En esos momentos uno olvida la rica historia –desde El enfermo imaginario de Molière hasta las películas y el personaje público de Woody Allen– del hipocondríaco como recurso cómico de charlatanería médica o de nerviosa somatización existencial. La narrativa del refinamiento de la "hipocondría" de enfermedad real y sombría al nombre que damos a una imaginación médica hiperactiva –y el relato paralelo de lo que todavía podríamos aprender de nuestros temores– comienza con los griegos, para quienes el hipocondrio era la zona inmediatamente por debajo de la caja torácica.
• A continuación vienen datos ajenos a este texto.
Siroheme biosynthesis, glutamyl-tRNA => siroheme (module M00846, partly present)
1) L-Glutamyl-tRNA(Glu) <=> (S)-4-Amino-5-oxopentanoate. Reaction R04109. No gene of this genome is placed on this step.
2) (S)-4-Amino-5-oxopentanoate <=> 5-Aminolevulinate. Reaction R02272 (hemL), as in step 3 of module M00121.
3) 5-Aminolevulinate <=> Porphobilinogen. Reaction R00036 (hemB), as in step 4 of module M00121.
4) Porphobilinogen <=> Hydroxymethylbilane. Reaction R00084 (hemC), as in step 5 of module M00121.
5) Hydroxymethylbilane <=> Uroporphyrinogen III. Reaction R03165. No gene of this genome is placed on this step.
6) Uroporphyrinogen III <=> Precorrin 2. 2 S-Adenosyl-L-methionine + Uroporphyrinogen III <=> 2 S-Adenosyl-L-homocysteine + Precorrin 2 (R03194, EC 2.1.1.107). Catalysed by uroporphyrin-III C-methyltransferase / precorrin-2 dehydrogenase / sirohydrochlorin ferrochelatase: cobA (HUF19_08830); uroporphyrin-III C-methyltransferase: cobA (HUF19_07575).
7) Precorrin 2 <=> Sirohydrochlorin. Precorrin 2 + NAD+ <=> Sirohydrochlorin + NADH + H+ (R03947, EC 1.3.1.76). Catalysed by uroporphyrin-III C-methyltransferase / precorrin-2 dehydrogenase / sirohydrochlorin ferrochelatase: cobA.
8) Sirohydrochlorin <=> Siroheme. Siroheme + 2 H+ <=> Fe2+ + Sirohydrochlorin (R02864, EC 4.99.1.4). Catalysed by uroporphyrin-III C-methyltransferase / precorrin-2 dehydrogenase / sirohydrochlorin ferrochelatase: cobA.

Glyoxylate cycle (module M00012, partly present)
1) Acetyl-CoA + Oxaloacetate <=> Citrate. Reaction R00351 (gltA, prpC), as in step 1 of module M00010.
2) Citrate <=> cis-Aconitate. Reaction R01325 (acnA, HUF19_09520, HUF19_09560), as in step 2 of module M00010.
3) cis-Aconitate <=> Isocitrate. Reaction R01900 (acnA, HUF19_09520, HUF19_09560), as in step 2 of module M00010.
4) Isocitrate <=> Glyoxylate. Isocitrate <=> Succinate + Glyoxylate (R00479, EC 4.1.3.1). Catalysed by isocitrate/methylisocitrate lyase: HUF19_12315.
5) Acetyl-CoA + Glyoxylate <=> (S)-Malate. (S)-Malate + CoA <=> Acetyl-CoA + H2O + Glyoxylate (R00472, EC 2.3.3.9). Catalysed by malate synthase: HUF19_09335.
6) (S)-Malate <=> Oxaloacetate. Reaction R00342. No gene of this genome is placed on this step.

Methionine biosynthesis, aspartate => homoserine => methionine (module M00017, partly present)
1) L-Aspartate <=> 4-Phospho-L-aspartate. Reaction R00480 (HUF19_14960), as in step 1 of module M00016.
2) 4-Phospho-L-aspartate <=> L-Aspartate 4-semialdehyde. Reaction R02291 (asd), as in step 2 of module M00016.
3) L-Aspartate 4-semialdehyde <=> L-Homoserine. Reaction R01773 or R01775. No gene of this genome is placed on this step.
4) L-Homoserine <=> O-Succinyl-L-homoserine. Reaction R01777. No gene of this genome is placed on this step.
5) O-Succinyl-L-homoserine <=> L-Cystathionine. Reaction R03260. No gene of this genome is placed on this step.
6) From the product of step 3: L-Homoserine <=> O-Phospho-L-homoserine. ATP + L-Homoserine <=> ADP + O-Phospho-L-homoserine (R01771, EC 2.7.1.39). Catalysed by phosphoserine / homoserine phosphotransferase: thrH.
7) O-Phospho-L-homoserine <=> L-Cystathionine. Reaction R13363. No gene of this genome is placed on this step.
8) L-Cystathionine <=> L-Homocysteine. Reaction R01286. No gene of this genome is placed on this step.
9) L-Homocysteine <=> L-Methionine. 5-Methyltetrahydrofolate + L-Homocysteine <=> Tetrahydrofolate + L-Methionine (R00946, EC 2.1.1.13). Catalysed by 5-methyltetrahydrofolate--homocysteine methyltransferase: metH (HUF19_09070). Alternatively: 5-Methyltetrahydropteroyltri-L-glutamate + L-Homocysteine <=> Tetrahydropteroyltri-L-glutamate + L-Methionine (R04405, EC 2.1.1.14). Catalysed by 5-methyltetrahydropteroyltriglutamate--homocysteine methyltransferase: metE (HUF19_07340).

Pimeloyl-ACP biosynthesis, BioC-BioH pathway, malonyl-ACP => pimeloyl-ACP (module M00572, partly present)
1) Malonyl-[acyl-carrier protein] <=> Malonyl-[acp] methyl ester. S-Adenosyl-L-methionine + Malonyl-[acyl-carrier protein] <=> S-Adenosyl-L-homocysteine + Malonyl-[acp] methyl ester (R09543, EC 2.1.1.197). Catalysed by malonyl-CoA O-methyltransferase: bioC (HUF19_04655).
2) Malonyl-[acp] methyl ester <=> 3-Ketoglutaryl-[acp] methyl ester. Malonyl-[acp] methyl ester + Malonyl-[acyl-carrier protein] <=> 3-Ketoglutaryl-[acp] methyl ester + CO2 + Acyl-carrier protein (R10115, EC 2.3.1.179, 2.3.1.41). Catalysed by 3-oxoacyl-[acyl-carrier-protein] synthase I: fabB; 3-oxoacyl-[acyl-carrier-protein] synthase II: fabF.
3) 3-Ketoglutaryl-[acp] methyl ester <=> 3-Hydroxyglutaryl-[acp] methyl ester. Reaction R10116. No gene of this genome is placed on this step.
4) 3-Hydroxyglutaryl-[acp] methyl ester <=> Enoylglutaryl-[acp] methyl ester. 3-Hydroxyglutaryl-[acp] methyl ester <=> Enoylglutaryl-[acp] methyl ester + H2O (R10117, EC 4.2.1.59). Catalysed by 3-hydroxyacyl-[acyl-carrier-protein] dehydratase: fabZ.
5) Enoylglutaryl-[acp] methyl ester <=> Glutaryl-[acp] methyl ester. Reaction R10118. No gene of this genome is placed on this step.
6) Glutaryl-[acp] methyl ester <=> 3-Ketopimeloyl-[acp] methyl ester. Glutaryl-[acp] methyl ester + Malonyl-[acyl-carrier protein] <=> 3-Ketopimeloyl-[acp] methyl ester + CO2 + Acyl-carrier protein (R10119, EC 2.3.1.179, 2.3.1.41). Catalysed by 3-oxoacyl-[acyl-carrier-protein] synthase I: fabB; 3-oxoacyl-[acyl-carrier-protein] synthase II: fabF.
7) 3-Ketopimeloyl-[acp] methyl ester <=> 3-Hydroxypimeloyl-[acp] methyl ester. Reaction R10120. No gene of this genome is placed on this step.
8) 3-Hydroxypimeloyl-[acp] methyl ester <=> Enoylpimeloyl-[acp] methyl ester. 3-Hydroxypimeloyl-[acp] methyl ester <=> Enoylpimeloyl-[acp] methyl ester + H2O (R10121, EC 4.2.1.59). Catalysed by 3-hydroxyacyl-[acyl-carrier-protein] dehydratase: fabZ.
9) Enoylpimeloyl-[acp] methyl ester <=> Pimeloyl-[acyl-carrier protein] methyl ester. Reaction R10122. No gene of this genome is placed on this step.
10) Pimeloyl-[acyl-carrier protein] methyl ester <=> Pimeloyl-[acyl-carrier protein]. Reaction R09725. No gene of this genome is placed on this step.

Ornithine-ammonia cycle (module M00978, partly present)
1) Ammonia <=> L-Glutamine. ATP + L-Glutamate + Ammonia <=> ADP + Orthophosphate + L-Glutamine (R00253, EC 6.3.1.2). Catalysed by glutamine synthetase: glnA (HUF19_00540).
2) L-Glutamine <=> Carbamoyl phosphate. 2 ATP + L-Glutamine + HCO3- + H2O <=> 2 ADP + Orthophosphate + L-Glutamate + Carbamoyl phosphate (R00575, EC 6.3.5.5). Catalysed by carbamoyl-phosphate synthase large subunit: carB (HUF19_13645); carbamoyl-phosphate synthase small subunit: carA (HUF19_13650).
3) Carbamoyl phosphate <=> L-Citrulline. Reaction R01398 (argF), as in step 1 of module M00844.
4) L-Citrulline <=> N-(L-Arginino)succinate. Reaction R01954 (HUF19_05845), as in step 2 of module M00844.
5) N-(L-Arginino)succinate <=> L-Arginine. Reaction R01086 (argH), as in step 3 of module M00844.
6) L-Arginine <=> CO2 + Ammonia. Reaction R13308. No gene of this genome is placed on this step.

Purine degradation, xanthine => urea (module M00546, partly present)
1) Xanthine <=> Urate. Reaction R02103 (xdhA, xdhB), as in step 7 of module M00958.
2) Urate <=> 5-Hydroxyisourate. Reaction R02106 or R09514. No gene of this genome is placed on this step.
3) 5-Hydroxyisourate <=> 5-Hydroxy-2-oxo-4-ureido-2,5-dihydro-1H-imidazole-5-carboxylate. 5-Hydroxyisourate + H2O <=> 5-Hydroxy-2-oxo-4-ureido-2,5-dihydro-1H-imidazole-5-carboxylate (R06601, EC 3.5.2.17). Catalysed by 5-hydroxyisourate hydrolase: uraH (HUF19_15180).
4) 5-Hydroxy-2-oxo-4-ureido-2,5-dihydro-1H-imidazole-5-carboxylate <=> (S)-Allantoin. Reaction R06604. No gene of this genome is placed on this step.
5) (S)-Allantoin <=> Allantoate. (S)-Allantoin + H2O <=> Allantoate (R02425, EC 3.5.2.5). Catalysed by allantoinase: puuE (HUF19_15425).
6) Allantoate <=> Urea. Allantoate + H2O <=> (S)-Ureidoglycolate + Urea (R02422, EC 3.5.3.4). Catalysed by allantoicase: alc (HUF19_15190).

Ese significado persiste en la prodigiosa y errática Anatomía de la melancolía de Robert Burton, que se publicó en 1621. En su capítulo sobre los "Síntomas de la melancolía hipocondríaca flatulenta", Burton menciona "fuertes eructos, fiebre intestinal, flatulencia y retortijones, dolor abdominal y estomacal".

Al mismo tiempo, el hipocondríaco puede padecer terrores y angustias o imaginar que lo invadió algún parásito imposible como una serpiente o una rana. Un siglo más tarde, esa combinación de síntomas físicos y psicológicos estaba por completo establecida entre los escritores médicos. En 1733, George Cheyne llega a sugerir que ambos componen una "enfermedad inglesa" específica: un nuevo tipo de hipersensibilidad, consecuencia de la comodidad y el lujo modernos.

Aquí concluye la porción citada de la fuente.